■ TASK PROMPT
Where the line with "Genes: AAJ76_700015829-t41_1-p1, AAJ76_600069452-t41_1-p1" appears in the records below, start there and transcribe each line exactly through the last.

■ MATERIAL FOR THE TASK
+++

One subsystem of NceranaePA08_1199 (maureencarey/paradigm), a genome-scale metabolic model of an organism or community that the file does not name: 3 reactions and 2 genes.
The model file names no subsystems; reactions are grouped by the subsystem or pathway that their identifiers have in BiGG, VMH, KEGG or MetaCyc.

1. Benzoate CoA ligase, EC 6.2.1.25
   ATP + Benzoate + CoA + 4 H+ => AMP + Benzoyl-CoA + Diphosphate  (cytosol)
   Genes: AAJ76_700015829-t41_1-p1
   Rhea 10133, 10134; KEGG R01422; MetaNetX MNXR96223

2. 4-hydroxybenzoate--coenzyme A ligase, EC 6.2.1.27
   4-Hydroxybenzoate + ATP + CoA => 4 hydroxybenoyl CoA + AMP + Diphosphate  (cytosol)
   Genes: AAJ76_700015829-t41_1-p1
   Rhea 23119, 23118; KEGG R01300; MetaNetX MNXR96224

3. Oxopimelylcoa:glutarylcoa acyltransferase, EC 2.3.1.16
   3-Oxopimeloyl-CoA + CoA => Acetyl-CoA + Glutaryl-CoA mitochondria + 5 H+  (cytosol)
   Genes: AAJ76_600069452-t41_1-p1
   KEGG R05586; MetaNetX MNXR102157

Genes: AAJ76_700015829-t41_1-p1, AAJ76_600069452-t41_1-p1

Subsystem: Aromatic Compound degradation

+++

■ COMPLETED TASK
Genes: AAJ76_700015829-t41_1-p1, AAJ76_600069452-t41_1-p1

Subsystem: Aromatic Compound degradation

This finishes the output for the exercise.